──────── ENTRIES SHOWN ────────

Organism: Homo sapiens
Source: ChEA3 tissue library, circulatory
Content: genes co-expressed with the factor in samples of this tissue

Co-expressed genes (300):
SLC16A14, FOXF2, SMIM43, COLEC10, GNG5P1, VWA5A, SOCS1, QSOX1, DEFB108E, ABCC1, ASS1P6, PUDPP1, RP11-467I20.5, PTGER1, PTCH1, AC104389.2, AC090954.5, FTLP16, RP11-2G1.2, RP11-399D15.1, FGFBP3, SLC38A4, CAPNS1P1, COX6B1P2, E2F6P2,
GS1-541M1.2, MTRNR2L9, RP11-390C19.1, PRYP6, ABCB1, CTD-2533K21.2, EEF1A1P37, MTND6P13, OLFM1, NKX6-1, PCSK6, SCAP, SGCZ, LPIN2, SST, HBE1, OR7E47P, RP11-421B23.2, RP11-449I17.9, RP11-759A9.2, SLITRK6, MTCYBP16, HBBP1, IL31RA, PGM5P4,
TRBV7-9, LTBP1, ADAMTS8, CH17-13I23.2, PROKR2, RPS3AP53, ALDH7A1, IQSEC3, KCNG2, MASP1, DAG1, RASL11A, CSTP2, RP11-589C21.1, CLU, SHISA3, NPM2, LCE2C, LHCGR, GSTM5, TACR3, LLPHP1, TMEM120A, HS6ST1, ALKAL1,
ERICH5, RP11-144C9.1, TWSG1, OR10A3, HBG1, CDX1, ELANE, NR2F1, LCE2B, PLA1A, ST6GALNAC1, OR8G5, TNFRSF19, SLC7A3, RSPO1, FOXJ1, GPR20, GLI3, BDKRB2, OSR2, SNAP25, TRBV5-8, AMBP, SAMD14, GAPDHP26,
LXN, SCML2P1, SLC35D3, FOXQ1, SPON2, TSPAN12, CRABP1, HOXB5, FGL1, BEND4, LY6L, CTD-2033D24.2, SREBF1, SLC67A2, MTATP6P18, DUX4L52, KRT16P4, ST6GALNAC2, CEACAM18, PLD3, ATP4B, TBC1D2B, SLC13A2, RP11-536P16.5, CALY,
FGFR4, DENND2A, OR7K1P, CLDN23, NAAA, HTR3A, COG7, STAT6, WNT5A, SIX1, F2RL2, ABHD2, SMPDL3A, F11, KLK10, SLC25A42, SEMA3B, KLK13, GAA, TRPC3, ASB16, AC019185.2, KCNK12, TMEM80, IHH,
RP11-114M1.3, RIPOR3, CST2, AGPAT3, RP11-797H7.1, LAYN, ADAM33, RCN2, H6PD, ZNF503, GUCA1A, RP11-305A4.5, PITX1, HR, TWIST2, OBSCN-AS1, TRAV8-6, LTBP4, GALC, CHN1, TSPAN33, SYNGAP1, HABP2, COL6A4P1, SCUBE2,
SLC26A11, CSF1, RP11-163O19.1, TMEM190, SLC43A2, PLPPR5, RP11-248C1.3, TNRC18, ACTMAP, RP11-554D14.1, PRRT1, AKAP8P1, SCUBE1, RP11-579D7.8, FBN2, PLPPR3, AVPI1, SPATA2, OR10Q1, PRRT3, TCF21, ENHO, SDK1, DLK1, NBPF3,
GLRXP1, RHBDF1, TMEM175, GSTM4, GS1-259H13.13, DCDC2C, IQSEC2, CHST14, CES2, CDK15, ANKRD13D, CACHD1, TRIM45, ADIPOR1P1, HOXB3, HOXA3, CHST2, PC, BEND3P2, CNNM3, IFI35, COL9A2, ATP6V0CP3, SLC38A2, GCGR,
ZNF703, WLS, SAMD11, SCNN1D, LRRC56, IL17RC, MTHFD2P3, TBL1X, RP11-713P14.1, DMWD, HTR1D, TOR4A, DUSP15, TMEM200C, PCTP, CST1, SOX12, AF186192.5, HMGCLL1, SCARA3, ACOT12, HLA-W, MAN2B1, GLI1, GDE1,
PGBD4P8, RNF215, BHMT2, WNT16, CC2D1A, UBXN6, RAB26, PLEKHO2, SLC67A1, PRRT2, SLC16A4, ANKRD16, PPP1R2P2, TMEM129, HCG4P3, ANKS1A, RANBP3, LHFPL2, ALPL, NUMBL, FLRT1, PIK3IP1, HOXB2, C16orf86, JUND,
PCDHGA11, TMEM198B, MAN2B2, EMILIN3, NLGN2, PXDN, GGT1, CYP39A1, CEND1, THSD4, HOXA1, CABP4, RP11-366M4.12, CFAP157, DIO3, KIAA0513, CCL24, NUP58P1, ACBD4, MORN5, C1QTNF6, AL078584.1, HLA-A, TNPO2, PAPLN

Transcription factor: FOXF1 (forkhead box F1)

────────
──────── ENTRIES SHOWN ────────

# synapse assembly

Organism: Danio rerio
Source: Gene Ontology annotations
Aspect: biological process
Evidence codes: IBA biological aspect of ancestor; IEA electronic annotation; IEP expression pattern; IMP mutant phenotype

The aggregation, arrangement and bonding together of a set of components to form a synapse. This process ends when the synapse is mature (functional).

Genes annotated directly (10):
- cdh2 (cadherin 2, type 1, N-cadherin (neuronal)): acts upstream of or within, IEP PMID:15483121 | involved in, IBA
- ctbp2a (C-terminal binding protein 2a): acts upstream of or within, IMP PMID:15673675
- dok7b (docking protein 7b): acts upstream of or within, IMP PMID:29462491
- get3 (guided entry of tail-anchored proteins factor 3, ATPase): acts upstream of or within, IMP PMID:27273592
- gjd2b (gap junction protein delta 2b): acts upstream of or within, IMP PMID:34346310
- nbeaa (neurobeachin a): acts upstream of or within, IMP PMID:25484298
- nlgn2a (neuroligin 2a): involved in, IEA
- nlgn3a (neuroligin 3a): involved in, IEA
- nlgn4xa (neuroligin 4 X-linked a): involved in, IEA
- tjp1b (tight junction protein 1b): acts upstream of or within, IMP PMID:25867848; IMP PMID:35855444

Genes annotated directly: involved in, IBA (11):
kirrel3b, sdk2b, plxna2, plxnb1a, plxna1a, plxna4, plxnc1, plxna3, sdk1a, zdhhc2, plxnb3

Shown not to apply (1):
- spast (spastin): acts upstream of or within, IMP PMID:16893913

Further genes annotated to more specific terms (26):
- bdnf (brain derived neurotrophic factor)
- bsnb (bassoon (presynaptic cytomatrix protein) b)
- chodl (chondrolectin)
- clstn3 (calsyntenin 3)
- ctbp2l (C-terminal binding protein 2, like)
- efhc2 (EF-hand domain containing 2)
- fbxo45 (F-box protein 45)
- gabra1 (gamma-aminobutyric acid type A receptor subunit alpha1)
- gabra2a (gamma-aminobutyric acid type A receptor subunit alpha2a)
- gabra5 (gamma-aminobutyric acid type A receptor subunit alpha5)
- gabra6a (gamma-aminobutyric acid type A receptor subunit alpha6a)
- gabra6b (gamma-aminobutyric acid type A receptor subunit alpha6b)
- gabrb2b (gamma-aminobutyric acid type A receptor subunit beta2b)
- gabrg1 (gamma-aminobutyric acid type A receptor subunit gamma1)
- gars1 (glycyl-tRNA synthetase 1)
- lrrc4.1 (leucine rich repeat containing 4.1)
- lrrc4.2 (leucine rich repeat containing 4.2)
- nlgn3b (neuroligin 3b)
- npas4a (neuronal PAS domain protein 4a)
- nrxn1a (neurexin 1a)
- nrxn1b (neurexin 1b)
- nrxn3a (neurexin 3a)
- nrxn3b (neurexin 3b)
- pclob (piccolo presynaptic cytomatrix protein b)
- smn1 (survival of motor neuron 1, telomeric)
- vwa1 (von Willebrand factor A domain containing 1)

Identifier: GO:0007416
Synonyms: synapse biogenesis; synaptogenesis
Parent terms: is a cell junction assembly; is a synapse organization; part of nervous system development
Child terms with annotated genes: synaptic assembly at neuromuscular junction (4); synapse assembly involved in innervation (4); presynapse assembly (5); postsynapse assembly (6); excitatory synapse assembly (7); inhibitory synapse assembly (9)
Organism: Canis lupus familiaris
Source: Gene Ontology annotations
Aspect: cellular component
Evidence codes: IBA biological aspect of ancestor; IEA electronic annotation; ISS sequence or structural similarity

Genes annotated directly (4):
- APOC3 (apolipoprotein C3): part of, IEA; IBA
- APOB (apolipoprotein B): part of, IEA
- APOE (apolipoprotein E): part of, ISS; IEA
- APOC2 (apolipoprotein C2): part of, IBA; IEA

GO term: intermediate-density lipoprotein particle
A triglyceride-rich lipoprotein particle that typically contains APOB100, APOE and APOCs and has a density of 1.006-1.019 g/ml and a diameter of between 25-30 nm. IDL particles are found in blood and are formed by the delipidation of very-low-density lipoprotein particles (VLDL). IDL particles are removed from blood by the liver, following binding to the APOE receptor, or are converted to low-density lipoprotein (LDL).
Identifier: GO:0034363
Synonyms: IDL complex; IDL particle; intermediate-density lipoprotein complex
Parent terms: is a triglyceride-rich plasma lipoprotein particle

────────
──────── ENTRIES SHOWN ────────

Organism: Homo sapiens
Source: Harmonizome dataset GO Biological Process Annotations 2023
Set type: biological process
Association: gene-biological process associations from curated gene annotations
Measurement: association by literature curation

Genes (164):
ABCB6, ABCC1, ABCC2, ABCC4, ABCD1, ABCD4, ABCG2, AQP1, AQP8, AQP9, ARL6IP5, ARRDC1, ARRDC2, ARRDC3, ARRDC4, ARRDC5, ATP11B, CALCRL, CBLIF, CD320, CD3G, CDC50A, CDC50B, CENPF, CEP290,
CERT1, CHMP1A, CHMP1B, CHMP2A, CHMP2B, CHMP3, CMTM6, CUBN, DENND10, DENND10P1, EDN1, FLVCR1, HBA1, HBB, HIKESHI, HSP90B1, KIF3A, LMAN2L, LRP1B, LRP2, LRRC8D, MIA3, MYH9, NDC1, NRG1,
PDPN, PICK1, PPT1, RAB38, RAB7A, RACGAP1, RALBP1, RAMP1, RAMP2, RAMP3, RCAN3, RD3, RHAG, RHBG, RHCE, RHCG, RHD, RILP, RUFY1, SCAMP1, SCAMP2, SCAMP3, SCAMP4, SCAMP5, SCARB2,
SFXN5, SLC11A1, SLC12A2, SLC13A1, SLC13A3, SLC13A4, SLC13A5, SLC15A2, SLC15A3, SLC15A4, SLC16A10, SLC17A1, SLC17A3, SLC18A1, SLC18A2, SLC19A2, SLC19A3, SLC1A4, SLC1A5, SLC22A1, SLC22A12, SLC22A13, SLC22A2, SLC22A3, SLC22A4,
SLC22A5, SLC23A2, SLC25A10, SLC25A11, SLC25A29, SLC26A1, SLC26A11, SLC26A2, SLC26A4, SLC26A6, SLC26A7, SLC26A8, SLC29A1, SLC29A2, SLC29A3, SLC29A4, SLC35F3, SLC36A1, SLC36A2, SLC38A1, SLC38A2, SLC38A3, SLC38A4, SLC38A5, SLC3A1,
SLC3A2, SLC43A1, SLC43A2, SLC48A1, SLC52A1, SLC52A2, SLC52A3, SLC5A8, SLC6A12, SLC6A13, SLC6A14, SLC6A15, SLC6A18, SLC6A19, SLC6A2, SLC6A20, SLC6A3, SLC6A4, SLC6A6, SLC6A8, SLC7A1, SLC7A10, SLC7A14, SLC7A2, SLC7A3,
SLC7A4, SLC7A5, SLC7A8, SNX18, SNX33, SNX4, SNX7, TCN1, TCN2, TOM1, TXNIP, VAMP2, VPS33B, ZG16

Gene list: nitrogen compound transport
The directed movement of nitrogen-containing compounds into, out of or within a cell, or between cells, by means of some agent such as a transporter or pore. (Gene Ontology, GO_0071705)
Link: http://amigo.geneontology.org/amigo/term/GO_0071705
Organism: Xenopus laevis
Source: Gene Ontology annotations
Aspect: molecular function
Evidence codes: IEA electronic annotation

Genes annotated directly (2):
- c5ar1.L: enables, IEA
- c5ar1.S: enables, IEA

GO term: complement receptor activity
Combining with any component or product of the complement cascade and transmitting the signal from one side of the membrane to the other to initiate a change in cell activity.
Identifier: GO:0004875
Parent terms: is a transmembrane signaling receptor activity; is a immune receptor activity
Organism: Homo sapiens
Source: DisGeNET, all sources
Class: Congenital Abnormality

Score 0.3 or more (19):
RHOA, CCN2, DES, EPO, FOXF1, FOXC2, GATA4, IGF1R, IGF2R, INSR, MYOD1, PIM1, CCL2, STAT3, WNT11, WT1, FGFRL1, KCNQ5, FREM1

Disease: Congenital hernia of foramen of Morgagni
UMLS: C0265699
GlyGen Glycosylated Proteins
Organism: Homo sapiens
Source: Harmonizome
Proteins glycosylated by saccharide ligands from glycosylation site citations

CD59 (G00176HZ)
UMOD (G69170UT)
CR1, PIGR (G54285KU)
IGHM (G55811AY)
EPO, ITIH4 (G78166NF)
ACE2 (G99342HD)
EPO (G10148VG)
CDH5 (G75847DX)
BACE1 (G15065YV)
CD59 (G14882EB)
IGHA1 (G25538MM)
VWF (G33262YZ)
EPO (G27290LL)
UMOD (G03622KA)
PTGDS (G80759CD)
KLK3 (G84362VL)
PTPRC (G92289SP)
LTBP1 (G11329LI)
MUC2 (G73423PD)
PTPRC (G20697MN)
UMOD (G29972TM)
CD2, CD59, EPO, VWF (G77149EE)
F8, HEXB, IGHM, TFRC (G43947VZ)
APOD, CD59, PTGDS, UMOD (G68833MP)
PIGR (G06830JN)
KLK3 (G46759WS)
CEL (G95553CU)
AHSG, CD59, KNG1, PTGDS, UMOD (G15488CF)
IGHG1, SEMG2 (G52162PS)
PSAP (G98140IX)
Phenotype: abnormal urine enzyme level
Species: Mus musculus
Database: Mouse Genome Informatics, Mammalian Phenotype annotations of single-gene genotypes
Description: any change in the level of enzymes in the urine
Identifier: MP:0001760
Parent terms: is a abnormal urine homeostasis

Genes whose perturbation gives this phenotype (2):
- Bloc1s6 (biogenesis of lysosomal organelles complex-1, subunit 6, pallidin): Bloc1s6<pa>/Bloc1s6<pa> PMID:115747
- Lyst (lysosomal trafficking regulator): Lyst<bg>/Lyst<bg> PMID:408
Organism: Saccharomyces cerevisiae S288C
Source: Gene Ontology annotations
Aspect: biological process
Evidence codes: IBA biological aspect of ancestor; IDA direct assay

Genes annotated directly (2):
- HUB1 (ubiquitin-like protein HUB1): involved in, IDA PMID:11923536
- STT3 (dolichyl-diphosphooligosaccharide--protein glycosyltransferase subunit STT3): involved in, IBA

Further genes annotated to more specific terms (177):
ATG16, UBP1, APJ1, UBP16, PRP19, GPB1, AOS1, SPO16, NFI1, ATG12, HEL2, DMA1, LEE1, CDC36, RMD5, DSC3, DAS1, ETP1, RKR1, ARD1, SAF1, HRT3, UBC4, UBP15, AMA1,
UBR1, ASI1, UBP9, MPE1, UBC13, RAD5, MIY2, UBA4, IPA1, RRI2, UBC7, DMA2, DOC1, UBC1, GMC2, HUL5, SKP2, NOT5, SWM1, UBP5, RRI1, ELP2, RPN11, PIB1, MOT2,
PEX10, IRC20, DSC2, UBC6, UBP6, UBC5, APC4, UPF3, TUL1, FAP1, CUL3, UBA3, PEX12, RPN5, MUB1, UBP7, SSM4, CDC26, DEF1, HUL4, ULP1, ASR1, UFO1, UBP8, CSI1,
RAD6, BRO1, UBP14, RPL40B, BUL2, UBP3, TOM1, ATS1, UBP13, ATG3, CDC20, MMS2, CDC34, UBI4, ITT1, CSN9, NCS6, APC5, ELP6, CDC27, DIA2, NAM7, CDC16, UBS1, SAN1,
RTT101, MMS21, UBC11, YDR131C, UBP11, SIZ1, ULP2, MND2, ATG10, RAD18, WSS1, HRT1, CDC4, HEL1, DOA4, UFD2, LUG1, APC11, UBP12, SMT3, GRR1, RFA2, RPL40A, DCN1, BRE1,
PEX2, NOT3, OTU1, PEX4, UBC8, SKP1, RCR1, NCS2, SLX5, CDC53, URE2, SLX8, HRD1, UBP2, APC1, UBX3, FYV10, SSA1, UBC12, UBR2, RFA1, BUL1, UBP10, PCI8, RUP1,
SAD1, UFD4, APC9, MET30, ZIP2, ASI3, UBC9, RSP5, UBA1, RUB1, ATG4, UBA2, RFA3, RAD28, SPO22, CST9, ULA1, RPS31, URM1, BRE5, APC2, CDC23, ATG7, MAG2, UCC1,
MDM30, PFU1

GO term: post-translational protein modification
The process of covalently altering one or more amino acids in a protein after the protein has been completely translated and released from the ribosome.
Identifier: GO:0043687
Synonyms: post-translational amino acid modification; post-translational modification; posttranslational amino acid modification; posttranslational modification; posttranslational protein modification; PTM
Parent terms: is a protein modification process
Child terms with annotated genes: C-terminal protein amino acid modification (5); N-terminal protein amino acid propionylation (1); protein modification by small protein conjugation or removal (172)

────────

- TASK TO COMPLETE -
Print, from the entries above, the line with "- gabra6b (gamma-aminobutyric", the line with "- gars1 (glycyl-tRNA synthetase 1)" and all lines between them, exactly and with nothing else.

- SOLUTION TO THIS EXERCISE -
- gabra6b (gamma-aminobutyric acid type A receptor subunit alpha6b)
- gabrb2b (gamma-aminobutyric acid type A receptor subunit beta2b)
- gabrg1 (gamma-aminobutyric acid type A receptor subunit gamma1)
- gars1 (glycyl-tRNA synthetase 1)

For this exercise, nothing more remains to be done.